My Life in Stalkers 4 - The Ex-Boyfriend

People from my other blogs will know all of this pretty much, so feel free to skip.

Steve was the love of my life. Really. When I met him, I was a bit wary, because he was 14 years younger than me, and we weren't very much alike, but then in other ways we sort of were. Oh, and he was living with his girlfriend. Now he SAID he was only living with her because he had nowhere else to go. But now that I know better, I'm wondering if he would ever have left her if she hadn't thrown him out when she found out about me. And I'm wondering if he tried to get her to take him back - because every story he ever told about me was a lie, so why would what he said about anyone else be true?

But back to when we met - and I had no clue that he was a psychopath/sociopath/narcissist/had antisocial personality disorder/was your common or garden complete and utter cunt (delete as appropriate - I'm not a psychiatrist). It was the 29th December 2006. By 31st December I knew I was falling in love with him.

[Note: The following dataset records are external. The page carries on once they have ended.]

MNXR171762: reaction in the MetaNetX namespace

Reaction: iminosuccinate (MNXM1370456) + H2O (WATER) = (3S)-3-hydroxy-D-aspartate (MNXM5371)
Mass and charge balanced.
Compounds:
- iminosuccinate (MNXM1370456; chebi:77875), C4H4NO4, charge -1, SMILES [NH2+]=C(CC(=O)[O-])C(=O)[O-]
- H2O (WATER; mnx:WATER), H2O, charge 0, SMILES [H]O[H]
- (3S)-3-hydroxy-D-aspartate (MNXM5371; chebi:60894), C4H6NO5, charge -1, SMILES [NH3+][C@@H](C(=O)[O-])[C@H](O)C(=O)[O-]

The same reaction in each source database:
- Rhea 62112: (3S)-3-hydroxy-D-aspartate = iminosuccinate + H2O
Organism: Pseudomonas aeruginosa PAO1
Location: Cytoplasmic Membrane
General function: protein targeting, protein secretion

Protein: flagellar biosynthetic protein FliR (fliR, PA1448)
# Mequitazine
Type: chemical
Organism: Homo sapiens
Identifier: CHEBI:31821

Targets:
- Mequitazine (chemical) down-regulates the activity of HRH1 by chemical inhibition. PMID 18446005
IRAK2 (interleukin-1 receptor-associated kinase 2)
Signalling relations curated in SPIKE. Organism: Homo sapiens.

- Member of: IRAKs (family)
- Upstream: IRAK1 activates (+) IRAK2 by phosphorylation [Wesche 1999, PMID 10383454]
- Interacts with: IL1R1 [PMID 10854325]; TIRAP (Y2H) [PMID 17145710]; TRAF6 (Y2H) [PMID 9374458, 10383454, 17145710]; IRAK3 (Y2H) [PMID 10383454, 17145710]; IRAK1 (Y2H) [PMID 10383454, 17145710]; MYD88 (Y2H) [PMID 9374458, 10383454, 17145710]
Causal activity model. Organism: Homo sapiens.

1. ubiquitin ligase complex scaffold activity, enabled by CUL5 [direct assay: PMID 38574733]
   part of: protein K11-linked ubiquitination (part of proteasome-mediated ubiquitin-dependent protein catabolic process) [PMID 38574733]
   directly positively regulates (+) step 2 (ASB11 ubiquitin-like ligase-substrate adaptor activity) [direct assay: PMID 38574733]

2. ubiquitin-like ligase-substrate adaptor activity, enabled by ASB11 [direct assay: PMID 38574733]
   input: DIRAS2 [PMID 38574733]
   part of: protein K11-linked ubiquitination (part of proteasome-mediated ubiquitin-dependent protein catabolic process) [PMID 38574733]
   provides input for step 3 (RNF7 ubiquitin protein ligase activity) [direct assay: PMID 38574733]

3. ubiquitin protein ligase activity, enabled by RNF7 [direct assay: PMID 38574733]
   input: DIRAS2 [PMID 38574733]
   part of: protein K11-linked ubiquitination (part of proteasome-mediated ubiquitin-dependent protein catabolic process) [PMID 38574733]
   directly negatively regulates (-) step 4 (DIRAS2 GTPase activity) [direct assay: PMID 38574733]

4. GTPase activity, enabled by DIRAS2 [direct assay: PMID 12194967]
   occurs in: plasma membrane [PMID 12194967]
   part of: signal transduction [GO_REF:0000002]

Gene products: ASB11, CUL5, DIRAS2, RNF7

Model: The CRL5(ASB11) complex mediates ubiquitination and degradation of DIRAS2 (Human).
CMIP (Homo sapiens): relations recorded in Comparative Toxicogenomics Database

CMIP is affected by (-)-epigallocatechin 3-gallate [PMID 22079256]; Aflatoxin B2 alpha [PMID 30157460]; Arsenic Trioxide [PMID 25555879]; L-ascorbic acid [PMID 25555879]; Lactic Acid [PMID 30851411]; aflatoxin B1 [PMID 30157460]; all-trans-retinoic acid [PMID 20488242, 33167477]; atrazine [PMID 22378314]; benzo[a]pyrene [PMID 20106945, 21632981, 27901495, 30157460]; benzo[e]pyrene [PMID 30157460]; bisphenol A [PMID 31601247, 33376534]; butan-1-ol [PMID 29432896]; butanal [PMID 26079696]; cadmium atom [PMID 35301059]; caffeine [PMID 35688186]; calcitriol [PMID 16002434]; cisplatin [PMID 19561079, 27594783]; cobalt dichloride [PMID 19320972]; coumarin [PMID 35688186]; dicrotophos [PMID 28302478]; doxorubicin [PMID 29803840]; ethanol [PMID 29432896]; fulvestrant [PMID 31601247]; lead(0) [PMID 28903495]; leflunomide [PMID 28988120].
CMIP is affected by menadione [PMID 20044591]; methapyrilene [PMID 30157460]; nickel sulfate [PMID 22714537]; ozone [PMID 35430440]; paracetamol [PMID 29067470, 33387578]; potassium chromate [PMID 22079256]; temozolomide [PMID 31758290]; thimerosal [PMID 27188386]; valproic acid [PMID 29154799]; vorinostat [PMID 27188386].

He seemed so perfect - and my friends all thought so too - really sociable, funny, entertaining, happy.

Within two weeks I was in love, and I thought he was too. I still do love that person. That person never existed.

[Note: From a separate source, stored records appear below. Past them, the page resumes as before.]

Curated chemical-gene interactions, Comparative Toxicogenomics Database
Organism: Homo sapiens

The compound results in decreased expression of mRNA:
- CKB, LDHA, NDUFS1 (PMID 27317026)

The compound results in increased expression of mRNA:
- ALDOC, PDK3 (PMID 27317026)

The compound results in increased activity of protein:
- CASP3 (PMID 27317026)

The compound affects the activity of protein:
- CASP9 (PMID 27317026)

Interactions in context:
- the compound binds to and results in increased activity of OPRM1 protein (PMID 17656655)

Effects on cell and tissue processes:
- the compound results in decreased ATP biosynthetic process, in Cell Line, Tumor (PMID 27317026)
- the compound results in increased cell death, in Cell Line, Tumor (PMID 27317026)
- the compound results in increased glucose import, in Cell Line, Tumor (PMID 27317026)

Compound: Tapentadol (MeSH D000077432)
A drug

[Properties]
* Component: Pinellia tuber, Poria sclerotium, Cnidium rhizome, Citrus unshiu peel, Japanese angelica root, Uncaria hook, Bupleurum root, Glycyrrhiza, (Atractylodes rhizome | Atractylodes lancea rhizome)

[Efficacy]
* Sedative-hypnotic

The drug described above: Yokukansankachimpihange extract (JP19)
KEGG drug D07050
Also called: Yokukansankachimpihange

[Classification]
* Therapeutic category of drugs in Japan > 5  Crude drugs and Chinese medicine formulations > 52  Traditional Chinese medicines > 520  Traditional Chinese medicines > 5200  Traditional Chinese medicines
* Classification of Japanese OTC drugs > Kampo preparations > 78 Kampo formulas (210 formulas)
* Risk category of Japanese OTC drugs > Second-class OTC drugs > TCM formulas > Yokukansankachimpihange
* Traditional Chinese Medicine in Japan > Formulas > Formulas for Qi > Sedative formulas
* Drugs listed in the Japanese Pharmacopoeia > Crude drugs

[Comment]
* Therapeutic category: 5200
* Product: D07050<JP>

[Cross-references]
* PubChem: 51091392
Reaction: ATP + D-Ribose 5-phosphate <-> ADP + D-Ribose 1,5-bisphosphate (SABIO-RK)

Aeropyrum pernix: 6-phosphofructokinase (EC 2.7.1.11), APE_0012 (Q9YG89). Source: Sequence, expression, and characterization of the first archaeal ATP-dependent 6-phosphofructokinase, a non-allosteric enzyme related to the phosphofructokinase-B sugar kinase family, from the hyperthermophilic crenarchaeote Aeropyrum pernix (PMID 11797046).
  D-Ribose 5-phosphate + ATP => D-Ribose 1,5-bisphosphate + ADP; rate law Michaelis-Menten; recombinant; pH 6.7, 85 °C; Km(D-Ribose 5-phosphate) 0.003 M, concentration(D-Ribose 5-phosphate) 0.0002 to 0.005 M, concentration(ATP) 0.002 M, Vmax 4.167e-05 katal g^-1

Oh, for a while it was all perfect. Then in February 2007 things changed. His Mum died, and he began drinking and using drugs again. He'd phone at weird times of night, lost somewhere between here and Albrighton. Or he'd phone from outside a pub, incoherent, with no way to get home, so I'd go and find him and take him home. One time he was supposed to be babysitting for his sister (he was living with her by then) and he wasn't answering his phone so she phoned me. Of course, I went to the rescue. I found him passed out on the floor behind the front door. When I got in (luckily I knew where the spare key was kept), and roused him, he was vile, kept trying to punch me, but again, I thought it was all due to his mum dying. Even though he said, 'I really don't care that she's dead. I feel nothing.' Sociopaths always tell you what they are, but mostly we don't hear them until it is too late.

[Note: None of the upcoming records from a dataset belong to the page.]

Deletion of 3p13-14 locus spanning FOXP1 to SHQ1 cooperates with PTEN loss in prostate oncogenesis.
GO-CAM causal activity model. Organism: Mus musculus.

Annotated activities:
- Shq1 acts causally upstream of or within positive regulation of TORC1 signaling [genetic interaction: PMID 29057879]
- Shq1 acts causally upstream of or within, positive effect (+) regulation of androgen receptor signaling pathway [genetic interaction: PMID 29057879]
- Foxp1 acts causally upstream of or within positive regulation of TORC1 signaling [genetic interaction: PMID 29057879]
- Foxp1 acts causally upstream of or within, positive effect (+) regulation of androgen receptor signaling pathway [genetic interaction: PMID 29057879]
- Pten acts causally upstream of or within negative regulation of TORC1 signaling [mutant phenotype: PMID 29057879]
- Pten acts causally upstream of or within negative regulation of androgen receptor signaling pathway [mutant phenotype: PMID 29057879]
Maleates
Homo sapiens, Comparative Toxicogenomics Database, MeSH D008298

Maleates results in decreased phosphorylation of protein:
- AKT1, EIF4EBP1, GSK3B, MTOR, RPS6KB1 (PMID 21976531)

Maleates results in decreased expression of protein:
- CCND1, SQSTM1 (PMID 21976531)

Maleates analog results in increased activity of protein:
- ABCC1 (PMID 16364236)

Maleates results in increased expression of protein:
- MAP1LC3B (PMID 21976531)

Interactions in context:
- Maleates analog promotes the reaction [ABCC1 protein results in increased secretion of 2',7'-bis-(carboxypropyl)-5(6)-carboxyfluorescein] (PMID 16364236)
- ATG5 mutant form inhibits the reaction [Maleates results in increased expression of MAP1LC3B protein] (PMID 21976531)
MNXR180116: rxn908_m

Reaction: (E)-caffeyl aldehyde (MNXM4498) = (E)-4-coumaraldehyde (MNXM4534) + H2O (WATER)
Not balanced or not checked.
Compounds:
- (E)-caffeyl aldehyde (MNXM4498; chebi:28323), C9H8O3, charge 0, SMILES O=C/C=C/C1=CC(O)=C(O)C=C1
- (E)-4-coumaraldehyde (MNXM4534; chebi:28353), C9H8O2, charge 0, SMILES O=C/C=C/C1=CC=C(O)C=C1
- H2O (WATER; mnx:WATER), H2O, charge 0, SMILES [H]O[H]
EC numbers: 1.14.13.-

The same reaction in each source database:
- ModelSEED rxn32188 (rxn908_m): H2O + p-Coumaraldehyde = 2 H+ + Caffeyl aldehyde
- ModelSEED rxn32201 (rxn908_r): H2O + p-Coumaraldehyde = 2 H+ + Caffeyl aldehyde
Organism: Homo sapiens

Regulation collected from pathway and interaction resources:
- HNF4A (Hepatocyte nuclear factor 4-alpha) induces transcription of [this gene product] [TransmiR; PMID 23775631]

Target: hsa-miR-758
Identifier: MIMAT0003879
annexin A8
KEGG ortholog K17096
Symbol: ANXA8

Functional classification
KEGG Orthology (KO) > Brite Hierarchies > Protein families: signaling and cellular processes > Exosome
Exosome > Exosomal proteins > Exosomal proteins of bladder cancer cells

Genes in model organisms
Homo sapiens (human): ANXA8, ANXA8L1
Mus musculus (house mouse): Anxa8
Rattus norvegicus (rat): Anxa8

Cross-references
GO: 0005544
TC: 1.A.31

References
Gerke V and Moss SE. Annexins: from structure to function. Physiol Rev 82:331-71 (2002) doi:10.1152/physrev.00030.2001
Errfi1 mouse PMID:22136853
Organism: Mus musculus
Type: Gene Ontology causal activity model
Gene products: Errfi1

Activities:
1. activity of Errfi1 [mutant phenotype: PMID 22136853]
   occurs in: thyroid gland [PMID 22136853]
   is causally upstream of or within epidermal growth factor receptor signaling pathway [mutant phenotype: PMID 22136853]
2. activity of Errfi1 [mutant phenotype: PMID 22136853]
   occurs in: thyroid gland [PMID 22136853]
   is causally upstream of or within protein phosphorylation [mutant phenotype: PMID 22136853]
3. activity of Errfi1 [mutant phenotype: PMID 22136853]
   occurs in: thyroid gland [PMID 22136853]
   is causally upstream of or within protein localization to plasma membrane [mutant phenotype: PMID 22136853]
Organism: Saccharomyces cerevisiae S288C
Location: Mitochondrion inner membrane; Multi-pass membrane protein
General function: Energy production and conversion
Specific function: Mitochondrial membrane ATP synthase (F(1)F(0) ATP synthase or Complex V) produces ATP from ADP in the presence of a proton gradient across the membrane which is generated by electron transport complexes of the respiratory chain. F-type ATPases consist of two structural domains, F(1) - containing the extramembraneous catalytic core and F(0) - containing the membrane proton channel, linked together by a central stalk and a peripheral stalk. During catalysis, ATP synthesis in the catalytic domain of F(1) is coupled via a rotary mechanism of the central stalk subunits to proton translocation. Key component of the proton channel; it may play a direct role in the translocation of protons across the membrane

## Gene Ontology
Component: macromolecular complex; protein complex; proton-transporting two-sector ATPase complex, proton-transporting domain; proton-transporting ATP synthase complex, coupling factor F(o)
Function: transporter activity; transmembrane transporter activity; substrate-specific transmembrane transporter activity; ion transmembrane transporter activity; cation transmembrane transporter activity; inorganic cation transmembrane transporter activity; monovalent inorganic cation transmembrane transporter activity; hydrogen ion transmembrane transporter activity
Process: nucleobase, nucleoside and nucleotide metabolic process; nucleoside phosphate metabolic process; nucleotide metabolic process; purine nucleotide metabolic process; metabolic process; purine nucleotide biosynthetic process; purine nucleoside triphosphate biosynthetic process; purine ribonucleoside triphosphate biosynthetic process; ATP biosynthetic process; ATP synthesis coupled proton transport; nitrogen compound metabolic process; cellular nitrogen compound metabolic process; nucleobase, nucleoside, nucleotide and nucleic acid metabolic process

## References
PMID 6446405, PMID 2950378, PMID 9872396, PMID 2894987

Protein: ATP synthase subunit a (ATP6, Q0085, UniProt P00854); also called F-ATPase protein 6
Enzyme: (5-formylfuran-3-yl)methyl phosphate synthase
EC 4.2.3.153
Class: Lyases > Carbon-oxygen lyases > Acting on phosphates
Systematic name: D-glyceraldehyde-3-phosphate phosphate-lyase [D-glyceraldehyde-3-phosphate-adding; (5-formylfuran-3-yl)methyl-phosphate-forming]
Also called: mfnB (gene name); 4-HFC-P synthase; 4-(hydroxymethyl)-2-furaldehyde phosphate synthase

[Reaction]
  2 D-glyceraldehyde 3-phosphate = (5-formylfuran-3-yl)methyl phosphate + phosphate + 2 H2O

[Reactions in KEGG]
  (5-Formylfuran-3-yl)methyl phosphate + Orthophosphate + 2 H2O <=> 2 D-Glyceraldehyde 3-phosphate (R10935)

[Substrates]
  D-glyceraldehyde 3-phosphate

[Products]
  (5-formylfuran-3-yl)methyl phosphate; phosphate; H2O

[Pathways]
  Methane metabolism (map00680)
  Metabolic pathways (map01100)

[Comment]
  The enzyme catalyses the reaction in the direction of producing (5-formylfuran-3-yl)methyl phosphate, an intermediate in the biosynthesis of methanofuran. The sequence of events starts with the removal of a phosphate group, followed by aldol condensation and cyclization. Methanofuran is a carbon-carrier cofactor involved in the first step of the methanogenic reduction of carbon dioxide by methanogenic archaea.

[Orthologs]
  (5-formylfuran-3-yl)methyl phosphate synthase (mfnB, K09733)

[History]
  EC 4.2.3.153 created 2015 as EC 4.1.99.21, transferred 2015 to EC 4.2.3.153

[References]
  Miller D et al. Biosynthesis of the 5-(Aminomethyl)-3-furanmethanol moiety of methanofuran. Biochemistry 53:4635-47 (2014) PMID:24977328
  Bobik TA et al. Structure of the methanofuran/methanopterin-biosynthetic enzyme MJ1099 from Methanocaldococcus jannaschii. Acta Crystallogr F Struct Biol Commun 70:1472-9 (2014) PMID:25372812
  Wang Y et al. Mechanism of the Enzymatic Synthesis of 4-(Hydroxymethyl)-2- furancarboxaldehyde-phosphate (4-HFC-P) from Glyceraldehyde-3-phosphate Catalyzed by 4-HFC-P Synthase. Biochemistry 54:2997-3008 (2015) PMID:25905665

And as time went on, he didn't get better, he got worse. I'll save the details of the various beatings for another post or series of posts, because I find it quite triggering, so for purposes of this post, it's only necessary to say that what began as verbal abuse and maybe pushing, pulling and intimidatory door-punches gradually became hair-pulling, slapping and shaking. Usually out of jealousy - and by jealousy I mean really STUPID jealousy. The night we first split up, he attacked me because I'd talked to some people who were outside smoking when he went for a smoke. He was right next to me. They were a mixed group of men and women. He joined in the conversation. I didn't know him well enough then or I would have sensed the warning signs.

We were away for the weekend, and when we got back to the hotel, he just laid into me. Pushed me against the wall, took hold of my head and kept banging it against the wall as he yelled at me. Then he grabbed my arm and threw me to the ground, face down, but he was still pulling my arm up behind me. I was terrified, I could feel my shoulder was going to dislocate or something, because he had his body fixing my legs. Then with my other hand I was able to grab my stilletto boot. I started hitting him with the heel until he let my other arm go, then I rolled over, and anger took hold of me. I didn't stop. I kept on hitting him, as hard as I could, backing him out of the room, then I slammed it shut on him and locked it. I couldn't believe the state I was in. I didn't know where he went and I didn't care.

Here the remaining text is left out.